Por Mauricio Sáenz
Revista Arcadia
En 1964, el inglés Richard Holmes decidió repetir el peregrinaje que, un siglo antes, el poeta escocés Robert Louis Stevenson había plasmado en su libro Viajes con una burra por las Cevenas. No solo se puso la meta de hacer los 220 kilómetros por esa montañosa región francesa en los mismos 12 días, sino la de recrear cada paso de su personaje. Como él, habló y bebió con los lugareños, durmió bajo las estrellas, sufrió los tramos más difíciles, temió la presencia de desconocidos y gozó las mañanas esplendorosas.

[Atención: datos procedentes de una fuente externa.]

Organism: Fragaria vesca
Source: MapMan bin assignment (PLAZA 5.0)

Genes assigned to this bin (2):
- FvH4_3g06480
- FvH4_5g17571

MapMan bin: Protein biosynthesis > ribosome biogenesis > large ribosomal subunit (LSU) > LSU proteome > component RPL36a
Identifier: 17.1.2.1.38
Parent terms: is a Protein biosynthesis > ribosome biogenesis > large ribosomal subunit (LSU) > LSU proteome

Holmes se embarcó en esa aventura para escribir la biografía de Stevenson, y resulta sorprendente que, a sus escasos 18 años, ya tuviera semejante compromiso con las exigencias de ese género. Su periplo es la primera parte de Huellas. Tras los pasos de los románticos, escrito en 1985, (pero solo recién publicado en Colombia) que él mismo describe como un “híbrido (…) en parte pura biografía, en parte libro de viajes, en parte autobiografía, sin olvidar una pizca de sabueso de los Baskerville”.
Y sí, es todo eso, aunque en el fondo es una concienzuda meditación sobre las dificultades que entraña escribir la biografía ideal, una en la que el autor se involucre con el personaje, se introduzca bajo su piel y lo interprete en sus virtudes y defectos, sin perder de vista las circunstancias de su época y su país.
Holmes literalmente viaja con sus sujetos, en una suerte de diálogo entre las épocas, pues su narración alterna sus propias experiencias con las de ellos. Cuatro años más tarde, en 1968, el autor aprovechó las revueltas estudiantiles de París para explorar en paralelo las experiencias de un grupo de expatriados anglosajones que vivieron in situ la Revolución francesa casi 200 años antes. Se trata de Mary Wollstonecraft, pionera del feminismo, su amante el aventurero norteamericano Gilbert Imlay y el poeta William Wordsworth, entre otros.
Wollstonecraft, una mujer muy avanzada para su época, es la madre de una de las protagonistas del tercer capítulo. En efecto, el siguiente viaje de Holmes, en 1972, lo lleva a la Toscana. Esta vez persigue los pasos de esa hija, Mary Shelley, de su esposo, el poeta Percy Shelley, y de su hermanastra Claire Clairmont, quienes escogen a partir de 1818, y hasta la muerte de Shelley, cuatro años más tarde, vivir en Italia su utopía romántica y revolucionaria, lejos de su fría Inglaterra.
El libro culmina con otra figura clave del Romanticismo: el poeta francés Gérard de Nerval, a quien Holmes acompaña en 1976 por París y sus alrededores. Allí presencia su existencia torturada por los problemas mentales y sus relaciones con Baudelaire, el caricaturista Nadar y su amigo Theophile Gautier. Hasta que el poeta loco se suicida en un callejón parisino en 1855.
Los personajes, exponentes de momentos del Romanticismo, tienen como común denominador la obsesión de Holmes por ellos. Porque, de hecho, la verdadera protagonista del libro es la voluntad heroica del autor por descifrar sus historias y alcanzarlos existencialmente. Los persigue en los lugares que amaron, toma fotos con las perspectivas que ellos pudieron ver desde sus ventanas, sufre y vive sus angustias y sus desviaciones. Poco a poco Holmes va entrando en una especie de intimidad con ellos, en un continuo diálogo imaginario con los muertos que, para él, configura un requisito sine qua non del verdadero arte de la biografía.
Pero todo es en vano. Holmes llega a la conclusión de que para el biógrafo su personaje es inasible, como una partícula subatómica que solo se puede definir como una onda que pasa de un lugar a otro. Puede perseguirlo, pero nunca atraparlo de verdad. Pero podría pasar, si tiene suerte, que al describir su persecución el personaje quede apenas reflejado en el espejo, nunca bien regresado de la muerte.